Four-neutrino oscillation solutions of the solar neutrino problem

Abstract

We present an analysis of the neutrino oscillation solutions of the solar neutrino problem in the framework of four-neutrino mixing where a sterile neutrino is added to the three standard ones. We perform a fit to the full data set corresponding to the 825-day Super-Kamiokande data sample as well as to chlorine, GALLEX, and SAGE and Kamiokande experiments. In our analysis we use all measured total event rates as well as all Super-Kamiokande data on the zenith angle dependence and the recoil electron energy spectrum. We consider both transitions via the Mikheyev-Smirnov-Wolfenstein (MSW) mechanism as well as oscillations in vacuum (just-so) and find the allowed solutions for different values of the additional mixing angles.
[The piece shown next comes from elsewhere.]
Relations of Homo sapiens TBRG1 in Comparative Toxicogenomics Database, through Pathway Commons

TBRG1 is affected by 14-Deoxy-11,12-didehydroandrographolide [PMID 22101062]; 17beta-hydroxy-5alpha-androstan-3-one [PMID 29581250]; Copper [PMID 20971185]; FR900359 [PMID 37730182]; aflatoxin B1 [PMID 27153756]; caffeine [PMID 35688186]; carbamazepine [PMID 25979313]; cyclosporin A [PMID 20106945, 25562108]; doxorubicin [PMID 29803840]; hydralazine [PMID 17183730]; ketoconazole [PMID 36621641]; lead(0) [PMID 19921347, 28903495]; methyl methanesulfonate [PMID 23649840]; methylisothiazolinone [PMID 31629900]; methylmercury chloride [PMID 28001369]; perfluorononanoic acid [PMID 32588087]; sunitinib [PMID 31533062]; valproic acid [PMID 17183730, 23179753, 29154799]; vorinostat [PMID 27188386].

This framework permits transitions into active or sterile neutrinos controlled by the additional parameter ${\cos }^2\left({\vartheta }_{23}\right){\cos }^2\left({\vartheta }_{24}\right)$ and contains as limiting cases the pure ${\nu }_e$-active and ${\nu }_e$-sterile neutrino oscillations. We discuss the maximum allowed values of this additional mixing parameter for the different solutions. As a particularity, we also show that for MSW transitions there are solutions at 99% C.L. at ${\vartheta }_{12}$ mixing angles greater than $\pi /4\mathrm{}$ and that the best-fit point for the zenith angle distribution is in the second octant.